(INFORMATION SUPPLIED)

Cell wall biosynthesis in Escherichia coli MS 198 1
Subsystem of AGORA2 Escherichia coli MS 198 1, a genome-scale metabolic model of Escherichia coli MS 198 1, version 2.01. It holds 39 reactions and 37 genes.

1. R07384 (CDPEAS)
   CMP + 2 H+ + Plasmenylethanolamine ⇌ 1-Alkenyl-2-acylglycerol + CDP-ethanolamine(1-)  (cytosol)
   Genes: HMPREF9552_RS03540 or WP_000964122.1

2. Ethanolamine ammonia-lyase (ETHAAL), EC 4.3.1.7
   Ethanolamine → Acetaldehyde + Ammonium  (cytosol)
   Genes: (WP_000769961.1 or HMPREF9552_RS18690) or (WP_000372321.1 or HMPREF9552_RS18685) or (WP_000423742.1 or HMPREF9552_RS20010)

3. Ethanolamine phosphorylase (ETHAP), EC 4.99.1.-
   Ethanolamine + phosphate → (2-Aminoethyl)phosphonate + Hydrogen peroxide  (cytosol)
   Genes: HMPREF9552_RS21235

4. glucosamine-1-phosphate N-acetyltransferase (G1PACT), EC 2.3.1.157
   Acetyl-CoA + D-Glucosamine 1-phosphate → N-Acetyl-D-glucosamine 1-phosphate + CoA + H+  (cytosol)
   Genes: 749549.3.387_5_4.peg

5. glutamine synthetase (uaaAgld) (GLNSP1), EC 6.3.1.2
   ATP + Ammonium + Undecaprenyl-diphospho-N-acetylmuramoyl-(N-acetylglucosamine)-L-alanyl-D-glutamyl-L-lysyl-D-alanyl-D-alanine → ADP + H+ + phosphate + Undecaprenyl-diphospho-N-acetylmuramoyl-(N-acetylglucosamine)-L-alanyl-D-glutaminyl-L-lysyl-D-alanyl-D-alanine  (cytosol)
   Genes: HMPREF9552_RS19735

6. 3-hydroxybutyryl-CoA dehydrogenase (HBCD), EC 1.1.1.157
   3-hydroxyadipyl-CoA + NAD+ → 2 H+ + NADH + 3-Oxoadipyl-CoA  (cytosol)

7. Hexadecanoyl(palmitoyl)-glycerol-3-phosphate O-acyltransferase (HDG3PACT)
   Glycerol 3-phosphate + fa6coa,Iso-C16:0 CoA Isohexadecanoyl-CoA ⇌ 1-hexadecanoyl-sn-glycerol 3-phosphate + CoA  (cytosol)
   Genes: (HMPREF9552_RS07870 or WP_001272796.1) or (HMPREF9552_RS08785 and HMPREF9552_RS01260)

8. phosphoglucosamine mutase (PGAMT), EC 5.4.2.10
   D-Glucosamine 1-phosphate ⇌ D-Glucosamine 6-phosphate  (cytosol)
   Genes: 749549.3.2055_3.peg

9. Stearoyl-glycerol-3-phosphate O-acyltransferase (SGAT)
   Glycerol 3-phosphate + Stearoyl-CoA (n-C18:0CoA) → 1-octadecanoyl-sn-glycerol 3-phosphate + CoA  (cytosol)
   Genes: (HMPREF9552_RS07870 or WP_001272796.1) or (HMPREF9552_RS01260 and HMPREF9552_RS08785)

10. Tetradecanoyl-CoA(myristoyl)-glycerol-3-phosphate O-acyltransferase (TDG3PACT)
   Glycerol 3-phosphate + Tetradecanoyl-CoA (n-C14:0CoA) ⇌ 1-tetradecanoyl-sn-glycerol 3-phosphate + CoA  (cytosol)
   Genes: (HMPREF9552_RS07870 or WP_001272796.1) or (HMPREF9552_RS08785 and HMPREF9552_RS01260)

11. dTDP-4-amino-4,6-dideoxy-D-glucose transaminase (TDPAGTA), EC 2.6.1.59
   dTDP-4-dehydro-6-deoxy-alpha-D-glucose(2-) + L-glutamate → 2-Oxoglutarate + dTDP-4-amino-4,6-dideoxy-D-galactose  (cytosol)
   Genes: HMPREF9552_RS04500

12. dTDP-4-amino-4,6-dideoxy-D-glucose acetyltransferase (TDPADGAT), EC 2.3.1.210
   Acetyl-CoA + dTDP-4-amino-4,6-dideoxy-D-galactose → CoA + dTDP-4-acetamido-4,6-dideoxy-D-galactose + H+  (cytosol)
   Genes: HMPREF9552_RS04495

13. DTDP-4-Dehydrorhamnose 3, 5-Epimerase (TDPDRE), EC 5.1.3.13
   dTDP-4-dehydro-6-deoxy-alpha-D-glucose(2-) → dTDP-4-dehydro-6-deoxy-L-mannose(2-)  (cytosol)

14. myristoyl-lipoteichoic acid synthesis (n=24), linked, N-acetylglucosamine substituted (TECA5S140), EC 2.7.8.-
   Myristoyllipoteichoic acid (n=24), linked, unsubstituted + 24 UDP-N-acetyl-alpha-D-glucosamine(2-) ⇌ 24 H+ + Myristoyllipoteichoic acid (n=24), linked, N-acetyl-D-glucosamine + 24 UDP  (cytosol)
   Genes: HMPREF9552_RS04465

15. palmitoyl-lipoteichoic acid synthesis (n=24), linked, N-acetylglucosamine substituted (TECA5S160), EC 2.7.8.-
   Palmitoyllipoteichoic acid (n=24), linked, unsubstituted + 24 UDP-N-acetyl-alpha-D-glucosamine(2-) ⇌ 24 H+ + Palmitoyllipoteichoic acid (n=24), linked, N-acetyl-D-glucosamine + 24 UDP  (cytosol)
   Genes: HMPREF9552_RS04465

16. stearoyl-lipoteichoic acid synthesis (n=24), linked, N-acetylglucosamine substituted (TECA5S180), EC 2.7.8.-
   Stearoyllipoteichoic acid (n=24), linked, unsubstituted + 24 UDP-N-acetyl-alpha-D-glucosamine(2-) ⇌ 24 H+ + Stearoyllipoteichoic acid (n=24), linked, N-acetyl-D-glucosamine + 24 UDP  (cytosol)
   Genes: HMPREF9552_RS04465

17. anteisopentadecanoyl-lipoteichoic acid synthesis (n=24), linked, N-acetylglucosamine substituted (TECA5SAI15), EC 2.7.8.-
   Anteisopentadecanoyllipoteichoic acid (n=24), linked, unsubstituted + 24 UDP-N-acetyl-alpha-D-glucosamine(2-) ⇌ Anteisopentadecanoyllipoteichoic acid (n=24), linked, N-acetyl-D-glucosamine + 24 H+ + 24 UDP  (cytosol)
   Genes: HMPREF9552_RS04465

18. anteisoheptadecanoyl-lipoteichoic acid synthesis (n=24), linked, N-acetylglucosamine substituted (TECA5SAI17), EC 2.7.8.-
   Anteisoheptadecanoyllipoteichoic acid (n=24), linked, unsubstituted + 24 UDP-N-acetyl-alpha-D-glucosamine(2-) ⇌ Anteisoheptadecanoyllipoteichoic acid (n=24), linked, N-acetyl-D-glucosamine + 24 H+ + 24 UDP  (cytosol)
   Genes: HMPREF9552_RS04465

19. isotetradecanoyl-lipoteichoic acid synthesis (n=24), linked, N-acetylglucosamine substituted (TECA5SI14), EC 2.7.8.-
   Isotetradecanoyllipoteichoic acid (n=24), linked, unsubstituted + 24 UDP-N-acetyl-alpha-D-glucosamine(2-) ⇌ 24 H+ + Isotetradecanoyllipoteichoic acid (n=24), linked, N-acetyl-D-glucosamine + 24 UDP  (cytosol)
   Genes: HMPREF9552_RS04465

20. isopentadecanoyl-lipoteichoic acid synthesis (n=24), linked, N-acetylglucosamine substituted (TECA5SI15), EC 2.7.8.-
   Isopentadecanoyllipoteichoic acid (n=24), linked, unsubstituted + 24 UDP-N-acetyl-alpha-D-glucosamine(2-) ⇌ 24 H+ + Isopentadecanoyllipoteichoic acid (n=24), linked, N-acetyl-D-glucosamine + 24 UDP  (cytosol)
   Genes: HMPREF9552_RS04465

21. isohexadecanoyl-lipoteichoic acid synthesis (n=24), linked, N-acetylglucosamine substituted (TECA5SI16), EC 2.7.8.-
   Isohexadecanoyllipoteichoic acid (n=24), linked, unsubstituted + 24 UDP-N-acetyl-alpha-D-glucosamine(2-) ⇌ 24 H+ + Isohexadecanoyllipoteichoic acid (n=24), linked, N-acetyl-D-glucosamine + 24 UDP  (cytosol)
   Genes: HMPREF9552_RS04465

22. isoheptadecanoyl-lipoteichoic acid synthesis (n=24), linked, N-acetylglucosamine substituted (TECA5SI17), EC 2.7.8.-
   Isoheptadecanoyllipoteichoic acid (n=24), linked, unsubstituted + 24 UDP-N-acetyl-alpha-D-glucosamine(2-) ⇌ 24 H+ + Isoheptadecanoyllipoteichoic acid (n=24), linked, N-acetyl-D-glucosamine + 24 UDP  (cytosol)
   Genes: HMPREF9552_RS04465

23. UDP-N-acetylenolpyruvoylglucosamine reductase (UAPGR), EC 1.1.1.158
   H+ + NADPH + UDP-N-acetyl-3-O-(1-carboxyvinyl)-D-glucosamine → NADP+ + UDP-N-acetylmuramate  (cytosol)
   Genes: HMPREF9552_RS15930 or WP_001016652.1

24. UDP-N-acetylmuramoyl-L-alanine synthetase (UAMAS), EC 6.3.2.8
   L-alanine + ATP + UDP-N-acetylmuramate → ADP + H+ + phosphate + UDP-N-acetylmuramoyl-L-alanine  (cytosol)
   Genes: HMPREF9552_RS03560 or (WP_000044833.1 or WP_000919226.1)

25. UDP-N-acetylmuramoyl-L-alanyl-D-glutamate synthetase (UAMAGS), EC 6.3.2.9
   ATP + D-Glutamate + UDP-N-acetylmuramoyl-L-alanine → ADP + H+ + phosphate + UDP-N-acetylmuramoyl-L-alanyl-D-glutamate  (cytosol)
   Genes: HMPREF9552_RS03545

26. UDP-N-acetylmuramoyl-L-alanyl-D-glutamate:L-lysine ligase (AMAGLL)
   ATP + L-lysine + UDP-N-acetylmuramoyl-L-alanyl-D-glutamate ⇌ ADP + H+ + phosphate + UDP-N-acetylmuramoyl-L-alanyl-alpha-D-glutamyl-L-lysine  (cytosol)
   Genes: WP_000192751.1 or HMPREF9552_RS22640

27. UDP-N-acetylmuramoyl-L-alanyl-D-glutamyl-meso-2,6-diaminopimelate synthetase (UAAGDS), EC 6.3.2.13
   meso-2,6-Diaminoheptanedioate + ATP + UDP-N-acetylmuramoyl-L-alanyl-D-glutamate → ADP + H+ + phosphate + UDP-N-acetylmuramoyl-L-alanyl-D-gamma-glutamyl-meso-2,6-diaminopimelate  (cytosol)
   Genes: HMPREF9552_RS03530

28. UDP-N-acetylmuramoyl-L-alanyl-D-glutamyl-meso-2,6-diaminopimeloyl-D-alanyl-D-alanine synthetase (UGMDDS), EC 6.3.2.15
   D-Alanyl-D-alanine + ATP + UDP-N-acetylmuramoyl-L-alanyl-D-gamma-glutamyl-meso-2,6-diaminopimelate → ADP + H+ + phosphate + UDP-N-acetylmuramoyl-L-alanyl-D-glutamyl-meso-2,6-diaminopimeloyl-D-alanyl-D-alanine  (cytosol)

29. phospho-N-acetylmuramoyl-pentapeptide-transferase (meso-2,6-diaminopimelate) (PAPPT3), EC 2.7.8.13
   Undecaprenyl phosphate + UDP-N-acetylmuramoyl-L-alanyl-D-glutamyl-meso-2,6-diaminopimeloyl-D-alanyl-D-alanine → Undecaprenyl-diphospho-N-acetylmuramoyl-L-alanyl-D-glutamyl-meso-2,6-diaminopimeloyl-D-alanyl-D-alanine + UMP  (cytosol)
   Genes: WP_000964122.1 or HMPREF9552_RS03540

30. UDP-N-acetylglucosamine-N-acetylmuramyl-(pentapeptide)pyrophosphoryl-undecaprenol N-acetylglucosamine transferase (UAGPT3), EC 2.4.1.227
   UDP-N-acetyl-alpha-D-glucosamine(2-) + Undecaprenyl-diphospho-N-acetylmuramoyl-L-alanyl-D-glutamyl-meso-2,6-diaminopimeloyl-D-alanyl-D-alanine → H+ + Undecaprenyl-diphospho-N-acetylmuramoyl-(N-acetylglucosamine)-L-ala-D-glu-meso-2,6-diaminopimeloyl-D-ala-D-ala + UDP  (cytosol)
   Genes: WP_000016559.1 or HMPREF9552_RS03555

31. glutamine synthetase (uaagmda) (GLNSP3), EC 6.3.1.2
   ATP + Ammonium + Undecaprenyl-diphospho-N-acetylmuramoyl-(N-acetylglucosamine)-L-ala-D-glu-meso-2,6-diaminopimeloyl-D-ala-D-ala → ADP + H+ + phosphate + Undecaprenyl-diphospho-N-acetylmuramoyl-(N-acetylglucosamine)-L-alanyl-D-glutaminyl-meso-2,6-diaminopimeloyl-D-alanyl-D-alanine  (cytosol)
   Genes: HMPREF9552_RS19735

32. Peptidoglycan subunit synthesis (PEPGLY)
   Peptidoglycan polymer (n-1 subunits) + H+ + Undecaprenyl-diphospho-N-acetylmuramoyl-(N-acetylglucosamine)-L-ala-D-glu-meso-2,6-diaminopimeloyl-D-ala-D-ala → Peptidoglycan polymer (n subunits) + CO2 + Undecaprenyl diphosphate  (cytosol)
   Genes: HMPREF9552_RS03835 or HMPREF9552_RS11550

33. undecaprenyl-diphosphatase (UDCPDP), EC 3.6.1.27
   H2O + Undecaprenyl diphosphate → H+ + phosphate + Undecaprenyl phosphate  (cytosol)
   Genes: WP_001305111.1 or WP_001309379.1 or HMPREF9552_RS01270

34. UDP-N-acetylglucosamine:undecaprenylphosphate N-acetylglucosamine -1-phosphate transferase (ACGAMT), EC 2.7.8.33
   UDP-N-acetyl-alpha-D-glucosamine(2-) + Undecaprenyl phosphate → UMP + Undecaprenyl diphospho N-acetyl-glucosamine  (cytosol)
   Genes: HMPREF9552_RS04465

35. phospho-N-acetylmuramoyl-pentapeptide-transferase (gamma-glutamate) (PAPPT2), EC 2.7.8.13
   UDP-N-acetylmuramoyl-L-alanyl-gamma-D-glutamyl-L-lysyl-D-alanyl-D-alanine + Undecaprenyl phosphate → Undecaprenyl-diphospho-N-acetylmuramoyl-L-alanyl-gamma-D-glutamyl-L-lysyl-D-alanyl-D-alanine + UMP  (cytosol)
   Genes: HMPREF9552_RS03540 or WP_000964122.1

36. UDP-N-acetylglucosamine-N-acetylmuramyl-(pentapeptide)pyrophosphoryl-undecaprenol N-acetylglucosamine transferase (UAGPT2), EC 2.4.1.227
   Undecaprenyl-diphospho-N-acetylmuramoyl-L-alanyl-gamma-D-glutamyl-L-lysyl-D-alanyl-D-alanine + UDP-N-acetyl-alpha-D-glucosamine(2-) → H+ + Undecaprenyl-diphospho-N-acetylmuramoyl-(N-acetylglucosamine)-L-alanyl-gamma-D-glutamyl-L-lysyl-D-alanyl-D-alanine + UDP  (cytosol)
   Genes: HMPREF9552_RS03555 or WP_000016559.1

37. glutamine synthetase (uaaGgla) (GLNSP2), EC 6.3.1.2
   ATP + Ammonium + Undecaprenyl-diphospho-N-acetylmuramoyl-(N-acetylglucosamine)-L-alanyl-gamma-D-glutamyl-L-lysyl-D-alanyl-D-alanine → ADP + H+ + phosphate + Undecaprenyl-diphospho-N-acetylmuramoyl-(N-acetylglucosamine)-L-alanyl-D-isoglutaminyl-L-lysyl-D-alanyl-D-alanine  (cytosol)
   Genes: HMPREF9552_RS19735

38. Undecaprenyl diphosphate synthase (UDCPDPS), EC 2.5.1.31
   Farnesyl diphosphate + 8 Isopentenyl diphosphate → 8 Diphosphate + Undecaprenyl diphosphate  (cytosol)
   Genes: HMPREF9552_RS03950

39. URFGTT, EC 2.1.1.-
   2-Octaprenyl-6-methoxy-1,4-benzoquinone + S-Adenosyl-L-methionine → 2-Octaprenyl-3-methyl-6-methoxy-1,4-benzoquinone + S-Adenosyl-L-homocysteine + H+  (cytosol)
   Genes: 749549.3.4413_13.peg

(End INFORMATION SUPPLIED)

EXERCISE DIRECTIONS ▸
Look back at the entries above and repeat, unchanged, every line from the line holding "D-Alanyl-D-alanine + ATP" through the line holding "(PAPPT3), EC 2.7.8.13".

ANSWER SECTION ▸
   D-Alanyl-D-alanine + ATP + UDP-N-acetylmuramoyl-L-alanyl-D-gamma-glutamyl-meso-2,6-diaminopimelate → ADP + H+ + phosphate + UDP-N-acetylmuramoyl-L-alanyl-D-glutamyl-meso-2,6-diaminopimeloyl-D-alanyl-D-alanine  (cytosol)

29. phospho-N-acetylmuramoyl-pentapeptide-transferase (meso-2,6-diaminopimelate) (PAPPT3), EC 2.7.8.13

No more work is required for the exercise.